April 26, 2024

Rumer inspires rapt attention at The Church in Leeds

25th November 2016

It’s cold tonight in The Church, just down the road from Leeds University and Rumer’s fans have kept their coats on after trekking from all points to catch this benefit gig and intimate gig. We are sat in front of a couple of women from Merseyside and other accents hint at journeys from farther afield. Rumer is a bit of a cult and, despite no evident stagecraft, she maintains an audience through a beautiful voice and a straight-forward honesty. Bereft of the managed stage moves of some performers, she nevertheless wins the crowd’s love with some jokes about the heater she’s stolen from backstage to keep her warm and accounts of the composition of her songs.

Personally, I just wanted to hear the classics of the MOR songbook, delivered by a voice the equal of the greats and possessed of the tones of Karen Carpenter. That’s why The Look Of Love sets the tone so well when it opens the evening. Rumer is well known for her own work and it forms the majority of the evening. Hence a very slow (They Want To Be) Close To You (well, she had to make it her own) is followed by her own Pizza And Pinball – a song about real life winning over gadgets.

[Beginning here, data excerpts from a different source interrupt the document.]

SIRPB1, SERPINE1, AP3S2, PHTF1, KRTAP5-11, CERCAM, ETV7, ELP3, PHOSPHO2, KLHL23, PIGA, MDGA2, ENTPD7, DLGAP1, HSP90AB1, MYCBP2, ADAM33, SLC34A1, FBXO17, MAGEB5, CDH15, RNASE12, H2AC19, KIAA2012, PKN1,
MTMR6, TNNI3, KLF17, TSLP, ADH7, FAM90A10, FAM90A19, STX1A, PRAMEF26, SLC4A2, SFTPA2, SYT15, STUM, TMEM147, KIF5C, NPC1L1, PCNX1, STON1, WNK4, HES4, AKAP10, AMELY, KCNK7, APOL1, TBC1D3,
MOGAT2, MRPL23, DDX56, LOC107985101, HIPK2, ANKRD9, PGLYRP1, FOSB, SLC4A3, ZAR1L, LHFPL7, ARGFX, ARSD, SGCG, ZYG11B, CHST13, SNF8, PGAM4, SPAG8, OPRD1, KMT5A, TNFRSF1B, ZNRD2, CELF2, CLCN2,
HIVEP3, IFNLR1, EGFL6, OXR1, NPM3, ENO2, YJU2, GM2A, USP17L10, TMEM184A, LGR5, CLDN19, ZCRB1, EAF1, ZNF70, SLC25A23, KIAA1755, GNPAT, FSAF1, B3GNT2, TCF7L2, ECE1, PLCXD1, EFHC1, SLC22A8,
PTPRZ1, GPER1, TTF2, FCGBP, GTF2F1, MTMR4, MARCO, ADCY7, PSMD6, CDAN1, TBC1D3I, KCNJ8, AP1B1, UBE2S, THADA, MYL11, FASTKD3, ST6GALNAC6, DSC3, RPL13A, TMBIM1, SEC31B, SLC27A5, MRPS22, GATD1,
SPG21, RNF175, CA7, NEUROG1, MMP9, HAUS5, PADI2, WASHC2A, WASHC2C, DNAH17, SMIM22, SEPTIN12, SLC35G3, TP53I11, DGKK, ATP8A1, CCDC24, MAPK13, ZNF502, DESI2, PLA2G10, HSD3B1, TAS2R42, GLIS1, ZNF142,
HNRNPCL4, LIMS3, PI4K2A, ABHD18, MEAF6, TRPM2, GSTZ1, RXRA, TMEM60, ADO, SEPTIN5, CDK5R2, BNC2, DHRS4, CSGALNACT1, FAM107A, RALGAPA2, ZBTB14, RPL27A, TRIM66, SLC25A47, NES, TEX22, PHB2, EMG1,
ATXN1L, ZRANB2, CARD19, LAPTM4B, LY6G6F, FOXN1, SELENOP, CFAP46, VEGFA, SELENOO, KCNQ3, SMIM21, UTP15, ANKRA2, HID1, GPR119, SLC66A2, FASTK, SAXO4, CYB5R1, CFAP57, NCAPG, CLSTN1, FAM193A, CBLN4,
LRRC32, FAM131C, PLEKHG6, ASIC3, HR, QRICH2, ACTL6B, SERPINA3, FBXW11, NLRP4, IL23A, UBAC1, ARHGAP18, RPUSD2, HINT3, PDE4C, MYO18A, SMIM29, SMARCD2, CYP2J2, POTEB3, SLURP2, RAB42, CHRNA2, ENG,
SOST, NOAZFP, WNT2, TPPP2, MAP4, DCXR, ZNF844, TSPOAP1, SYP, EML2, SARM1, ZNG1F, CEP162, PADI4, BEST2, MAMSTR, CNMD, SNW1, USP33, AKR1C1, MYH14, LIMS2, KLK2, RSPH14, XRCC5,
MMS19, ATP8B1, TRPV3, FCN2, C1R, NAA15, ERVW-1, PRAM1, OGDHL, TIMP3, MX1, SPAG7, PRKAG1, EFNA2, NLRP3, WBP2NL, ADPRM, SYNJ1, CCR5, CLIP3, USP40, IMPA2, URGCP-MRPS24, LRRC37A3, SPAG5,
XKR6, MAGED4B, TNN, FARSA, TLCD2, PRAMEF2, PRPF6, NBR1, BRCA1, GADD45A, MCCD1, ERP44, CDK4, ZNF22, FXYD3, ZBTB32, MT1H, CEP72, FRMD5, DKC1, TUFM, SH2B1, PDE10A, HOXA2, CAPZA1,
ABHD4, GML, HAUS2, LRRC57, RPRM, ZFYVE28, NDUFS7, MXD1, TCAP, PHOSPHO1, CCDC88C, GAL3ST3, SCN4A, LILRB2, KIAA1143, KIF15, POGK, PPM1J, HSH2D, RNASE7, KRT16, FAH, C1QC, SLC22A3, ARHGAP45,
USP17L21, USP17L19, USP17L17, USP17L12, USP17L11, USP17L18, CYP4F11, ZNF225, TTLL10, EZHIP, CARD16, KLHDC7A, PVALEF, KLC3, PTCRA, PHF21A, KRT33B, GPR148, DONSON, ARHGEF38, OVCA2, EDEM2, STAC3, SLC46A1, MTSS1,
TMEM108, DOK5, TRDMT1, PLP1, CNIH3, UBR4, PEG10, CISH, MAPKAPK3, CYP8B1, PRRG3, HTR3D, H3C7, CCDC12, ZNF215, GPBAR1, H3C13, OPA3, MEFV, ARHGEF7, LINC02560, SLC22A7, SALL1, TMEM276-ZFTRAF1, CCDC163,
UST, RBFOX1, OMA1, ETFA, CDC25C, NIPSNAP3A, SSH2, CLDND1, KLK9, KLHL29, COL16A1, ENPP6, STKLD1, ALKAL2, KCNK16, TRIM11, SIRT7, ADAM11, RPL28, C4BPA, GSG1L2, PRDX2, HLA-DOB, SIGIRR, MYOZ3,
UBXN10, PDZRN4, C1QTNF5, TIMCC, SYNDIG1L, SHBG, NPDC1, RPUSD3, ITPA, EPS15L1, RBP1, ASB6, GDF15, POLR3D, OR52E6, LDLRAD3, FAM110C, TEPSIN, PDZD7, TARS1, SMCR8, CD1E, CPXM2, TPRG1L, GNG4,
LIN28A, HSPA5, TOR1AIP2, POLR1D, ACP7, ZNF529, NKX2-8, HHIPL1, FCN3, KLHL33, ZNFX1, MTA1, NIFK, SOX5, LIMCH1, PAX8, MAPT, MRC2, HLA-DOA, PLA2G4B, TDRD6, DPH3, RPL39L, OBSCN, FOXD4L6,
THNSL2, ZNF616, KCNK5, G6PC1, ATP8B3, ACHE, SENP1, MYBPC3, BEND6, POLR2H, ARHGEF40, HPCA, GPRIN1, CTSD, LRRC8A, PEX10, TFPI2, DNAJB14, PCSK1N, VIL1, SH3BGRL, SACK1F, LCA5L, GPR27, TOPAZ1,
SURF4, NPS, SNRPE, TMEM163, INPP5D, PCBD2, ZNF621, ZAP70, CLBA1, RSPH6A, PLEKHH3, XAGE1A, IFT56, FATE1, ALDH6A1, LORICRIN, CTNNAL1, SHD, GNAI2, PSCA, DBNDD1, SIGLEC11, RTEL1, CPA1, SH3GL3,
OR8B4, MAG, ZNF579, CUL7, RBX1, GNAI3, CCDC71L, EMC1, CSF2, XTBD1, VPS72, RAB8A, PADI6, MTCH2, CLN3, FTMT, IRF2-DT, CHURC1-FNTB, TMEM50B, EIF3D, ADAMTS4, GABRB1, GABRA4, DBR1, PSME2,
TMEM52, AMY2A, FLT3LG, FTHL17, SLIT3, LYPD6, LRRC38, EDC4, MYZAP, PRPF19, CNOT4, SEC22A, SYNGR3, EGR2, ST3GAL2, S100A8, STOX1, PICALM, CXCR6, IFT25, ZNF99, SYNGAP1, FKBP5, LIF, RBM15,
DHRS11, PRSS16, TRIM26, NPY4R2, TBC1D3K, TBC1D3E, CHEK2, DTX3, LMBR1, GPT, OR8U3, GIMAP5, PAFAH1B1, BMPER, LINC02893, SLC18A2, RCAN2, TSHR, MTPAP, LIME1, SLC6A13, PSG6, ZNF701, KRT73, CIMIP2C,
KHSRP, BATF, TUBGCP4, MYL3, CIMIP4, EIF4H, CRIP3, MYBPH, FCF1, AREL1, COQ8A, FMO4, DNAJC8, DNAJB5, GSN, ANKRD30A, CDH26, MIEN1, GLYATL2, GLE1, APOL3, VILL, KRTAP10-2, CD79A, WFDC13,
PRSS21, SLC36A2, UBXN1, HADHB, INTS8, XPO5, SMARCD3, INMT, ATXN2, HLA-DRB5, ASPA, FOXN4, PDIA2, FUT3, ELF5, MSX1, CCER2, FGF10, STARD3, SP6, SFRP2, CENPS-CORT, NECAB3, COPS6, TIMM9,
KIAA0586, PIK3R4, SOCS5, CIMAP1B, PSMA3, OR9G4, SLC25A34, ADGRG5, PRR23B, ZNF665, SLIT2, YARS1, PLCG2, SDCBP2, RSAD1, PRSS57, SPATA22, RTL8B, ATP6V0A1, CHRNA4, BRICD5, OR4D6, CIP2A, ETS1, EBF4,
OGFOD2, P2RY2, KRTAP10-5, RGS7BP, GC, PPARG, NDUFB8, CIRBP, SLC5A9, SPAM1, YTHDF2, GTPBP3, ANO8, PTH1R, SPAG4, HSPBAP1, VCF2, ATP6V0B, ZNF692, ZNF705G, TACO1, ALS2CL, CARD8, IHH, CEACAM5,
HOXC6, TULP1, ATRN, TMED1, MAK16, CCDC97, CDKL3, ATP5PD, PCMTD2, CYP4Z1, SMIM38, TESK1, JMJD8, IGFN1, POLM, DROSHA, ADAM21, SYNJ2BP, SYNJ2BP-COX16, GFUS, TRMT1L, CCDC141, IGFL3, MTFP1, PNPLA5,
BLNK, REC8, FAM240A, MTM1, ZDHHC3, OR6K6, DNAJA3, PRKCD, PEX19, HAUS6, BASP1, ASS1, ADA2, RASAL3, NOD1, LDLR, ENTPD6, ZBTB21, REEP4, NEMF, LEMD3, APBB2, PITX3, MYO1F, H2AB1,
H2AB2, ASAP3, ALMS1, FOXRED2, LRRC55, FYCO1, GNA12, MAGEA9B, ISYNA1, NKX1-1, ARHGAP23, ACD, DRAM2, RGMA, OR2AG1, AKIRIN2, MUC3B, ACKR4, SOWAHD, SYT7, AGFG2, PCGF5, FRMPD1, TRPC4AP, VDAC2,
RNASE2, ARID4B, TRAPPC14, PEPD, PRTFDC1, MPPED2, XKR3, GIMAP7, RBM20, TBATA, OPN1LW, SIRPD, GNAT2, CDHR4, ZNF546, RHOG, ATG4B, THAP4, EXOC7, THPO, TNS4, KRTAP21-2, CHRM4, RTL8A, SLC5A10,
STMN4, KCNH3, CCL28, TMEM210, SYCE3, POLR3C, EYA2, GALNT17, SLCO4A1, ZNF607, POLR2F, CMC4, MORN4, GATA6, SMAP2, CIMAP1D, SFPQ, SEMA7A, WHRN, MRPL30, RAVER2, HDGF, DCD, TPT1, PODXL,
ZNHIT1, TGM1, RAD51C, ETFB, AGPAT2, RBPMS, TRAM2, SLC19A2, CEMIP2, CALHM3, MICA, WDR26, LYPD5, ZNF283, SLX9, CSNK2A2, TCF20, COX16, CLDND2, ZPBP, KCNS2, GFAP, ZKSCAN7, BMP8B, NBPF4,
TBCA, PRM2, CTSO, FABP3, DYRK4, RIPOR1, KCNK6, AACS, PALD1, MKRN1, PDGFC, ANKRD50, PPIH, OTP, KNOP1, HECA, UROC1, MYO15B, RFESD, CCN2, KCNE5, LRIT1, TMEM233, CHRDL2, OR2Y1,
OR10J5, ZNF200, RHCG, PSME1, NKD2, BDKRB2, TREML2, OVOL1, OR10X1, BAG2, MROH5, ARMCX6, IFNL3, SMPD4, CALML3, LMTK2, DENND1C, SACK1G, LY6G5B, ZNF609, GPATCH8, DHRS3, MMAA, WNT2B, RNF112,
CALML6, CDS2, TUBE1, TBC1D31, ECI1, KLF12, NHP2, PLSCR2, SLC15A1, TULP4, GASK1A, TMDD1, GLS2, FANCI, USP21, PYURF, PIGY, BORA, MZT1, PGP, AFMID, PRORP, ARHGAP12, MCRIP2, NCOA1,
TSPEAR, IDH1, GRAP2, NELL2, FANCL, SET, ADRB3, HSFX3, KLHL31, LGALS9C, ANKRD65, ZNF438, SH2D3A, UBE2D1, CCNY, ELOA, FAM162A, MRPS7, NQO2, CYP2F1, UQCRB, TRIM36, CLEC4D, ANTKMT, HOXC9,
GPIHBP1, AQP2, PFKP, CD164L2, TOMM34, NUDT8, SEL1L, ATG14, THOC5, MCPH1, TBX1, TRIM10, RGS10, CA4, EPS15, SSX5, OR8B8, SERPINE2, NPAT, ATM, ZC2HC1A, LSM11, TIMM44, PLB1, DRC11L,
XDH, ARG2, IFNA5, TMPRSS5, NDST2, ZNRF4, PADI1, SPOPL, ZNF14, CUX1, PTPN20, SLC35F6, CENPA, ZMAT4, CD300A, SH3BGRL3, MMP28, DKK3, TAS2R4, DNAJC4, OR4C3, TFB2M, CNST, OR5B3, RASSF10,
BPIFA3, OBP2B, ZBTB24, ST3GAL5, XIRP1, GSG1, CDKN2D, OR52E5, GPR180, SIGLEC10, SCN2B, SLC7A6OS, MAP10, LRRC14, RECQL4, CHAC1, ARIH1, RNF121, COPZ2, NAA11, S1PR5, EIF6, SAMD11, POU4F3, CNIH4,
CCDC86, GRIN3B, FAM89A, ETV5, TMEM275, MGME1, LRRC43, MPP3, HPCAL1, MCM10, AMDHD2, TTK, C1QL3, PABIR2, CT47A4, CT47A3, CT47A2, CT47A1, CT47A9, CT47A8, CT47A6, CT47A5, CT47A12, CT47A11, CT47A10,
UNC13D, RBP7, NAGLU, OR6K2, SCAMP3, ARMH1, UBQLN1, CRYGD, ATXN7L2, PRMT6, ADGRG7, PAGR1, NTN5, MXRA7, ATP6V1B1, PPP1R9A, SPTB, HTATIP2, POMT2, STC2, SKIDA1, LYL1, MUSTN1, XPO7, CCDC38,
KCNJ14, ZNF418, SETD1B, CDC50A, TNFRSF4, IRAK1, FABP6, CPLANE1, PTGER1, TBC1D3B, TBC1D3L, ADGRE5, SLC4A8, RABGAP1L, PIK3R3, SLC6A12, SBDS, WASF2, EOLA2, STRIP2, IL12RB1, BTN2A2, ABCE1, SHMT2, PDSS1,
ZNF853, RHOF, TTR, TRAPPC11, RWDD4, ST7L, IGSF3, FMNL1-AS1, DOCK3, NUDCD1, SLC34A3, PHACTR4, LRRC49, LRCH4, DPEP2NB, INTS1, FMNL2, IGF2, ORC4, ZBTB7C, MED26, NUP188, DOLK, MCF2L, GAGE12J,
CD36, TOGARAM1, FBXL22, RP1L1, HMGXB3, SV2B, RBM11, STRA8, PAX2, SARAF, ATF3, CNOT1, SLC25A20, PARP14, IP6K3, ARMCX2, HTR1B, ATP1A2, CSRP3, TAF9, AK6, CIART, CYP21A2, GABRR3, S100A5,
ACTBL2, RNF32, KANSL2, STEAP1, GPC2, STAG3, ACSS2, ADRB2, WFDC12, GIGYF2, ENTREP1, CCDC182, ADAMTSL2, REEP2, HSPB7, PLK3, KRT8, MAPKBP1, LHX3, PIGS, TGFBR1, ERICH6, GPR55, ADAT2, PEX3,
AURKB, MDH2, SVIP, MAN2A2, RNGTT, PASD1, PHKA2, BACC1, INSL3, RASSF7, AZU1, SNX30, ZNF655, GUCY2F, IGFBP2, MLF2, NDNF, SHFL, RPL3, AJUBA, SERPING1, SFTPB, CLYBL, NAA60, EFCAB6,
KDM6A, SPESP1-NOX5, PCDHGB7, RAB11FIP2, ROBO3, ATP2B4, CFAP210, METTL13, PRAMEF33, NDUFA9, AKAP3, SAP25, SULT1A2, ARL6IP1, COL25A1, SMIM13, DPYSL2, PNMA2, NPC2, IKBIP, BICDL2, FBXO39, CNTN2, AGMO, ARK2C,
PAX9, FERMT1, SLC5A8, CDKAL1, DDX47, CD96, CCNL2, CD86, RBM15B, CDRT15L2, GAGE12C, GAGE1, GAGE13, GAGE12H, GAGE12D, GAGE12E, GAGE12F, GAGE12G, GAGE2E, GAGE2A, ZNF567, FERD3L, CRAT, BPIFB2, JDP2,
ALKBH6, MICALL1, RORC, CSE1L, SPTLC2, ADAMTS18, TMED3, PTPRK, RTN4R, SYNGR4, ODF2, RIN3, OR1J1, MEIS2, GAB2, SLC2A7, DUSP16, CASP6, DUS2, CPNE2, RRAGC, ZNF57, SCARB2, APBB3, SLC35A4,
MFSD6L, CYP4F12, ITGA6, GRHL1, TRIM41, INSC, SDHC, PRAME, ACADL, C1QL2, PYROXD2, EMC6, TAX1BP3, ELMO3, CEP250, SLFNL1, PSMB10, KLHL10, CANT1, CDH23, ARID3B, MMD, IQCB1, DMAP1, CYP2R1,
NCAN, OR52D1, SCYGR3, RASL10A, CCSER1, KLHDC7B, SCO2, ARHGEF5, LCE3B, LYPD3, POU6F1, ENTPD2, GARIN6, GREM2, CES3, BMP8A, PPP1R35, GPR32, PTK7, ZSCAN10, TICAM1, PDPN, HTRA1, GLIS2, TRPM1,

She doesn’t always know what her songs are about or where they come from and admits as much when she introduces Soul. She has a song she wrote for calming down, not that we aren’t immaculately chilled tonight. Then it’s nice to hear her stretch to a bluesey voice for Aretha. A slightly weak song about PF Sloan follows (though I like her rhyming Sloan – moan – bone!) A House Is Not A Home from the new album of Burt Bacharach songs is amazing – a great song but also immaculately delivered, with Rumer living inside the lyric. It’s not often I go to a gig and just want to hear the new album but she could sing this stuff all night and we’d float out of the place. Hall & Oates’ Sara Smile swings and is inflected magically, winning a massive audience response.

Despite the unmediated presentation, it is clear how wrapped up Rumer is in the singing. Her head turns to smile at the band or sweeps up to a passionate reverie as she interprets the lyric. We’d like to have brought you some close up images but, sadly Rumer is not comfortable in her own skin and said no to the shots we took. It’s a shame when the voice is the star of the show.

The set-up is unusual – no drums. Instead we have electric piano, Fender Precision bass and a guitarist. His restrained Knopfler-ish sound is effective and suits the evening. Sat in the semi-dark, the stage is coloured purple with splashes of red, fake church candles and fairy lights frame the stage; the effect is intimate. Very intimate – there is a toilet to the stage right and when some foolish guest flushes it in a quiet moment, we all share the sound.

But who can dwell on loos when the closing trio of Walk On By, Thankful and What The World Needs Now are upon us? Rumer’s voice is a rich thing of beauty; the sound that cream and Moroccan Thuya wood would make and the audience, quietly respectful all evening, stands and applauds.